As I wrote in connection with the Stone Soup Project, students may do better if they feel that their studies are relevant to professional goals — and fun.
Obviously, no set of measures dealing with causes or symptoms would completely prevent students’ problems. And there is a long list of pressures inhibiting law schools from making substantial changes in their educational practices, so change would be hard.
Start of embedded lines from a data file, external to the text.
One subsystem of MEint10152_SEED_model (celawson87/reverseEcology), a genome-scale metabolic model of an organism or community that the file does not name: 22 reactions and 13 genes.
The model file names no subsystems; reactions are grouped by the subsystem or pathway that their identifiers have in BiGG, VMH, KEGG or MetaCyc.

reaction | equation | compartment | EC | gene rule | PMID
precorrin-6Y:NADP+ oxidoreductase | NADP + Precorrin 6B <-> Precorrin 6A + H+ + NADPH | cytosol_0 | 1.3.1.54 | MEint10152_CDS_1581 | -
Precorrin 5 <=> Precorrin 6X | H2O + S-Adenosyl-L-methionine + Precorrin 5 <-> Precorrin 6A + 2 H+ + S-Adenosyl-homocysteine + Acetate | cytosol_0 | 2.1.1.152 | MEint10152_CDS_88 | -
S-Adenosyl-L-methionine:precorrin-4 C20-methyltransferase | H+ + Precorrin 2 + S-Adenosyl-L-methionine <-> S-Adenosyl-homocysteine + Precorrin 3A | cytosol_0 | 2.1.1.130 | MEint10152_CDS_1580 | -
rxn07589 | Cobalt-precorrin 7 + S-Adenosyl-L-methionine <-> S-Adenosyl-homocysteine + CO2 + Cobalt-precorrin 8 | cytosol_0 | 2.1.1.196 | MEint10152_CDS_1583 | -
S-Adenosyl-L-methionine:1-precorrin-6Y C5,15-methyltransferase | Precorrin 6B + 2 S-Adenosyl-L-methionine <-> 2 H+ + Precorrin 8 + 2 S-Adenosyl-homocysteine + CO2 | cytosol_0 | 2.1.1.132 | MEint10152_CDS_1583 or MEint10152_CDS_1583 | -
S-adenosyl-L-methionine:precorrin-4 C11 methyltransferase | Precorrin 4 + S-Adenosyl-L-methionine <-> H+ + S-Adenosyl-homocysteine + Precorrin 5 | cytosol_0 | 2.1.1.133 | MEint10152_CDS_1582 | -
rxn07588 | Cobalt-precorrin 6B + S-Adenosyl-L-methionine <-> Cobalt-precorrin 7 + H+ + S-Adenosyl-homocysteine | cytosol_0 | 2.1.1.-, 2.1.1.132 | MEint10152_CDS_1583 | -
cobalt-precorrin-4 methyltransferase | Cobalt-precorrin 4 + S-Adenosyl-L-methionine <-> S-Adenosyl-homocysteine + Cobalt-precorrin 5 | cytosol_0 | 2.1.1.133 | MEint10152_CDS_1582 | -
S-Adenosyl-L-methionine:precorrin-3B C17-methyltransferase | Precorrin 3B + S-Adenosyl-L-methionine <-> 2 H+ + Precorrin 4 + S-Adenosyl-homocysteine | cytosol_0 | 2.1.1.131 | MEint10152_CDS_1580 | -
precorrin-3B C17-methyltransferase | Cobalt-precorrin 3 + S-Adenosyl-L-methionine <-> H+ + S-Adenosyl-homocysteine + Cobalt-precorrin 4 | cytosol_0 | 2.1.1.131 | MEint10152_CDS_1580 | -
S-Adenosyl-L-methionine:uroporphyrin-III C-methyltransferase | 2 H+ + Siroheme <-> Sirohydrochlorin + Fe2+ | cytosol_0 | 4.99.1.4 | MEint10152_CDS_488 | -
Nicotinate-nucleotide:dimethylbenzimidazole | Dimethylbenzimidazole + Nicotinate ribonucleotide <-> H+ + Niacin + alpha-Ribazole 5'-phosphate | cytosol_0 | 2.4.2.21 | MEint10152_CDS_1702 | -
rxn04413 | Adenosyl cobinamide + GTP <-> H+ + Adenosyl cobinamide phosphate + GDP | cytosol_0 | 2.7.1.156 | MEint10152_CDS_1701 | -
Adenosyl cobinamide phosphate guanyltransferase | H+ + Adenosyl cobinamide phosphate + GTP <-> Adenosylcobinamide-GDP + PPi | cytosol_0 | 2.7.7.62 | MEint10152_CDS_1701 | -
Adenosyl cobinamide kinase | ATP + Adenosyl cobinamide <-> H+ + Adenosyl cobinamide phosphate + ADP | cytosol_0 | 2.7.1.156 | MEint10152_CDS_1701 | -
Uroporphyrinogen I carboxy-lyase | 4 H+ + UroporphyrinogenI <-> CoproporphyrinogenI + 4 CO2 | cytosol_0 | 4.1.1.37 | MEint10152_CDS_531 | -
L-threonine-O-3-phosphate carboxy-lyase | H+ + L-Threonine phosphate -> CO2 + (R)-1-Aminopropan-2-yl phosphate | cytosol_0 | 4.1.1.81 | MEint10152_CDS_950 | -
Uroporphyrinogen-III carboxy-lyase | UroporphyrinogenIII + 4 H+ <-> CoproporphyrinogenIII + 4 CO2 | cytosol_0 | 4.1.1.37 | MEint10152_CDS_531 | -
Coproporphyrinogen:oxygen oxidoreductase(decarboxylating) | 2 H+ + CoproporphyrinogenIII + O2 <-> 2 H2O + 2 CO2 + ProtoporphyrinogenIX | cytosol_0 | 1.3.3.3 | MEint10152_CDS_485 | -
Protoporphyrinogen-IX:oxygen oxidoreductase | 3 O2 + 2 ProtoporphyrinogenIX <-> 6 H2O + 2 Protoporphyrin | cytosol_0 | 1.3.3.4 | MEint10152_CDS_530 | -
precorrin-6A reductase | Cobalt-precorrin 6 + H+ + NADPH <-> NADP + Cobalt-precorrin 6B | cytosol_0 | 1.3.1.54 | MEint10152_CDS_1581 | -
L-Glutamate:tRNA(Glu) ligase (AMP-forming) | H+ + ATP + tRNA-Glu + L-Glutamate -> AMP + L-Glutamyl-tRNA-Glu + PPi | cytosol_0 | 6.1.1.24 | MEint10152_CDS_411 | -

Subsystem: Porphyrin and chlorophyll metabolism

But changing the law school environment – and not only addressing individual students’ issues – might be necessary to effectively address the cause of many students’ problems.
Dealing with Causes of Lawyers’ Problems
Most lawyers’ work is stressful. Litigation is inherently adversarial and transactional work involves efforts to gain competitive advantage. So the stress of constantly being immersed in conflict is unavoidable to some extent. But not completely unavoidable.
Some lawyers view their roles as problem-solvers and, as such, seek to de-escalate conflict whenever appropriate while always providing diligent representation. Even these lawyers need to fight hard when dealing with untrustworthy adversaries. But they do so only when needed.
The culture in some practice communities is generally adversarial. Acting tough is the default and the norm, not something that lawyers do to deal with a few exceptionally problematic cases.
This culture seems unnecessary and counterproductive both for clients and lawyers. I believe that changing this culture would substantially improve lawyers’ well-being. This is not merely being civil, which is good but doesn’t fundamentally change lawyers’ approach to their work. Rather, this involves a legal culture where problem-solving is the norm for the way that lawyers serve their clients. My book on lawyering with planned early negotiation is one of many efforts encouraging this approach.
As with changes in legal education, changing legal practice culture is not easy nor a complete solution to the problems. But I think that seeking such changes is worth the effort. Hopefully, such changes would produce better education and client service – with the side-effects of improving law students’ and lawyers’ well-being.